## [Problem]
If a line in the listing carries the word "full", return a copy of that line.
------------------------------------
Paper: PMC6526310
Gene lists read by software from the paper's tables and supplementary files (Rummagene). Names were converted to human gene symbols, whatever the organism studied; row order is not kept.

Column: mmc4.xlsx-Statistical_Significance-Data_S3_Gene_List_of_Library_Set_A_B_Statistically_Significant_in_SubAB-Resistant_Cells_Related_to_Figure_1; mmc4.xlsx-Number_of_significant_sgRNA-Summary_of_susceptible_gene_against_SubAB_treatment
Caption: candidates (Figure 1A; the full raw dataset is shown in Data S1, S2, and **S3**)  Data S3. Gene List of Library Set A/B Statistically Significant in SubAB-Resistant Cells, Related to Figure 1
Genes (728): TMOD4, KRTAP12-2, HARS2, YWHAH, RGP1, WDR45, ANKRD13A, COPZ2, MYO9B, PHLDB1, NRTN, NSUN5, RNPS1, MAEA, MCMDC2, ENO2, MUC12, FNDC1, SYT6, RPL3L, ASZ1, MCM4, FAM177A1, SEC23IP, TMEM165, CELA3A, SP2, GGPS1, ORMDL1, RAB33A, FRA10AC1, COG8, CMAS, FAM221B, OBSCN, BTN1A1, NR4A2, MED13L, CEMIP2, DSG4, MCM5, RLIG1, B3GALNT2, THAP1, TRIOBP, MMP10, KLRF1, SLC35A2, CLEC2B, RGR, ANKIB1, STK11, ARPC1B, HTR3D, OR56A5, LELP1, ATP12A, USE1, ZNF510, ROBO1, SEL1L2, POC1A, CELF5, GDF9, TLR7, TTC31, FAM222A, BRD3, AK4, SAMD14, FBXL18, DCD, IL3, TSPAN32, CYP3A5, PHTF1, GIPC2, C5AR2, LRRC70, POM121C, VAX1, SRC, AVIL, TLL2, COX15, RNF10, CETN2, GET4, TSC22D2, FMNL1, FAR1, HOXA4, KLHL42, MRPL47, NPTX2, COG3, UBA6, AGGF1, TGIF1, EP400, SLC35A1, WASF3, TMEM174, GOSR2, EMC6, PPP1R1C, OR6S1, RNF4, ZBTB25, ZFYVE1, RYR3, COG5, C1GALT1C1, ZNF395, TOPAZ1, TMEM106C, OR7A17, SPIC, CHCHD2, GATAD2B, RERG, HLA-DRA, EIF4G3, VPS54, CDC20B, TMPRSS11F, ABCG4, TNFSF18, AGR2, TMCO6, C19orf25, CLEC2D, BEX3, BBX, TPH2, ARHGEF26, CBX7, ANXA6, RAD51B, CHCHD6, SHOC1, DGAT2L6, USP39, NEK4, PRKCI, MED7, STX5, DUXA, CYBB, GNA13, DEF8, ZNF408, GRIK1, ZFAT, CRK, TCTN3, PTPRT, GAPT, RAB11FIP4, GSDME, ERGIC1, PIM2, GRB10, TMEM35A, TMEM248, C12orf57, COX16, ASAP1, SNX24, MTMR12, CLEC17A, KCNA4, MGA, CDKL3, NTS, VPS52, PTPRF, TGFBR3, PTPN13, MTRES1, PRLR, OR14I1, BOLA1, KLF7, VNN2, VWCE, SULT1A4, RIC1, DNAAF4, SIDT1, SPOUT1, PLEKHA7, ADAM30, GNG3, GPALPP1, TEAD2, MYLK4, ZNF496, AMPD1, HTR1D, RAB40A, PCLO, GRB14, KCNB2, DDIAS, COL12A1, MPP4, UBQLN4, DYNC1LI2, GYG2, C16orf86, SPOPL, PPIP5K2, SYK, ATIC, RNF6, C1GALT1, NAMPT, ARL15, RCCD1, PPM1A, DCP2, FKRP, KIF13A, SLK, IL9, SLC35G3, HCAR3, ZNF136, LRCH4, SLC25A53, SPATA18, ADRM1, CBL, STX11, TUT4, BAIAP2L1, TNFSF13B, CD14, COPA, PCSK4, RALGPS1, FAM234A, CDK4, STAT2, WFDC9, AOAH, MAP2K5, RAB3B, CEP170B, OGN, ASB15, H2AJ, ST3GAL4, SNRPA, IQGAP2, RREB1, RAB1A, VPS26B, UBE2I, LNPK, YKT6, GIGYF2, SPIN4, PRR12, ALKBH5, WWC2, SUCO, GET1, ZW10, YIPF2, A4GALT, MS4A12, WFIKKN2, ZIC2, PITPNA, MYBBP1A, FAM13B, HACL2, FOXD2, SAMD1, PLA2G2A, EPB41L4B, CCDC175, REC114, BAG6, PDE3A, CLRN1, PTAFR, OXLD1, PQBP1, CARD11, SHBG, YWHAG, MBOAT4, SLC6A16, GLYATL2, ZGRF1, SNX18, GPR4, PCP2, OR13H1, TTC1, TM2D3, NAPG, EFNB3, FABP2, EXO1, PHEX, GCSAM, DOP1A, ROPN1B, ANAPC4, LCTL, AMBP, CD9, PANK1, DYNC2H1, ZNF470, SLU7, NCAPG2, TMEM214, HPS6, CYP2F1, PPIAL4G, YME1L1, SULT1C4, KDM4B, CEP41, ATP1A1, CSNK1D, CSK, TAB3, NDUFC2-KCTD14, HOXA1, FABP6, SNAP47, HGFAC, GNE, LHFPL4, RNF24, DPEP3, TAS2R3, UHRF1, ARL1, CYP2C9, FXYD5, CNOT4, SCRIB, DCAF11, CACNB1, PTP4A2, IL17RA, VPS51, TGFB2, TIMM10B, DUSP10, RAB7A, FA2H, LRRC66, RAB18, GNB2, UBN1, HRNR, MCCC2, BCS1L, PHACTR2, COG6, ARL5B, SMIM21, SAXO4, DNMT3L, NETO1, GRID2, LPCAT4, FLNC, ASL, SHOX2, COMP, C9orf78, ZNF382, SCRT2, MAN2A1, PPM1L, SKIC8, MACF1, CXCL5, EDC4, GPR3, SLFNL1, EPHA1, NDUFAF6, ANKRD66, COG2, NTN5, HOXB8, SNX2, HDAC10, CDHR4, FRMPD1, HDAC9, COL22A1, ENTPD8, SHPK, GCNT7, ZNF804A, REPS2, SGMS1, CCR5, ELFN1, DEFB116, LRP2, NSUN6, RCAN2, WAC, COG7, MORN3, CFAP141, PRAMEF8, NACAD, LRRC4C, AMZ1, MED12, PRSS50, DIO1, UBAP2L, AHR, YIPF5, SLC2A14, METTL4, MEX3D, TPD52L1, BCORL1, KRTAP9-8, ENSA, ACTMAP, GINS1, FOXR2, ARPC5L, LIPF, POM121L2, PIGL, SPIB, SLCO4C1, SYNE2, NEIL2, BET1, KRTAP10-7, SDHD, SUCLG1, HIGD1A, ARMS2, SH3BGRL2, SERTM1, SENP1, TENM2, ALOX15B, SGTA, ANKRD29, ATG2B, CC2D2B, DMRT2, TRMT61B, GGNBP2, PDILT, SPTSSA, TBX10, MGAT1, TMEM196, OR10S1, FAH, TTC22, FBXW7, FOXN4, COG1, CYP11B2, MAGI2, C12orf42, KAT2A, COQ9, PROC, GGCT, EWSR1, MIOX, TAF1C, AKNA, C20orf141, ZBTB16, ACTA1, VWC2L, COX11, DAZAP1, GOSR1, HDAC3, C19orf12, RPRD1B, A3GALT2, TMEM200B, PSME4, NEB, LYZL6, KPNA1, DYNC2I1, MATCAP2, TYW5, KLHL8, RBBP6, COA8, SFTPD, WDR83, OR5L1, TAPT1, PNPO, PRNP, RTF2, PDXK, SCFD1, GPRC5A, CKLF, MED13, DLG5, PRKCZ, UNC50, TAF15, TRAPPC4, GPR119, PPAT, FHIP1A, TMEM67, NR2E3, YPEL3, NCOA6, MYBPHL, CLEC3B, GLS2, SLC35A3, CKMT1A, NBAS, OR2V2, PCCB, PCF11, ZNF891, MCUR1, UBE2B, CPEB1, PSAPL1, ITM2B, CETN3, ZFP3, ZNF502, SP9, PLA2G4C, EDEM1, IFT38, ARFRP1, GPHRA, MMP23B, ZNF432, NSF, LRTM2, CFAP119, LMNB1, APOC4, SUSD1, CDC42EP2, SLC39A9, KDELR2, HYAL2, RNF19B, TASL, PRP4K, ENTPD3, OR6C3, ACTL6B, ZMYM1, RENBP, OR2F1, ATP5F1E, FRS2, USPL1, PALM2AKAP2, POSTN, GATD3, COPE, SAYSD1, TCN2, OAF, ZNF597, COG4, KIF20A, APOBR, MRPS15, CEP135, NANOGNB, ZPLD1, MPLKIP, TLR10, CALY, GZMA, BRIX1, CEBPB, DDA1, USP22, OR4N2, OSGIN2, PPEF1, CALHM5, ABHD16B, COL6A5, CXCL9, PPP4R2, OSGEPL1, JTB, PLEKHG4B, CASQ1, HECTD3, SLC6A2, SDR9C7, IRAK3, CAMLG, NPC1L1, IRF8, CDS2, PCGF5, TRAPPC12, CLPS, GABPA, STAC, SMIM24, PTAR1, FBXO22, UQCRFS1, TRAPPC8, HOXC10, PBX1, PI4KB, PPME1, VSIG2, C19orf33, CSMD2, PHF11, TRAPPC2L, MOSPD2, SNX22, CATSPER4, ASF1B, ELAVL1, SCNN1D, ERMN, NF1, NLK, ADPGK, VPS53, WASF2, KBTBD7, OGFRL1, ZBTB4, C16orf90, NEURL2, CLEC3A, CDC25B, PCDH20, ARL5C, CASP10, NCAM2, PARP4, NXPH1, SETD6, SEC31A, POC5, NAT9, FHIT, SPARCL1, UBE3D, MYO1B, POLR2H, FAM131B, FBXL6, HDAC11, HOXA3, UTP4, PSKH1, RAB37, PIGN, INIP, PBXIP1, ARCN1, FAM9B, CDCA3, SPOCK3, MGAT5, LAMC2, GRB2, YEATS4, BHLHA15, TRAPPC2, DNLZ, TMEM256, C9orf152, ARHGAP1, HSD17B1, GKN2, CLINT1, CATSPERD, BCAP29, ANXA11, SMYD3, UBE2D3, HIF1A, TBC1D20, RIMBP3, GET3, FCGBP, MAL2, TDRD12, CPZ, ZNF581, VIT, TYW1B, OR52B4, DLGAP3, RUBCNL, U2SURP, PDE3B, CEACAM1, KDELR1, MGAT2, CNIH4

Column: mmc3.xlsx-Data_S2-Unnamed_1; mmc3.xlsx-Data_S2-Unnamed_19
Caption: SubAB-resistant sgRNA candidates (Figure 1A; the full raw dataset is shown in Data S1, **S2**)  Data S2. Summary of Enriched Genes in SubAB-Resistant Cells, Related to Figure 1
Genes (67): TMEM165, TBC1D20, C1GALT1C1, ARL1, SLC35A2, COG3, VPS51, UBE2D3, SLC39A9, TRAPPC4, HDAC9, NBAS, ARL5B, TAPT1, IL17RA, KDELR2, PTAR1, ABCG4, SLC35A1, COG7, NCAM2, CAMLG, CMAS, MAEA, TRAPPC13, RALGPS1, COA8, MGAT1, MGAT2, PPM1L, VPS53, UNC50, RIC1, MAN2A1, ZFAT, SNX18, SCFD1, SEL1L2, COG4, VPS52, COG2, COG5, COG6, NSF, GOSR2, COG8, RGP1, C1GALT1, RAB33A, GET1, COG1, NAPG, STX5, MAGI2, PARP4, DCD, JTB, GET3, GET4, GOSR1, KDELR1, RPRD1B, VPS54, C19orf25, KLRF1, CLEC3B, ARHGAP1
------------------------------------
## [Exercise result]
Caption: candidates (Figure 1A; the full raw dataset is shown in Data S1, S2, and **S3**)  Data S3. Gene List of Library Set A/B Statistically Significant in SubAB-Resistant Cells, Related to Figure 1
Caption: SubAB-resistant sgRNA candidates (Figure 1A; the full raw dataset is shown in Data S1, **S2**)  Data S2. Summary of Enriched Genes in SubAB-Resistant Cells, Related to Figure 1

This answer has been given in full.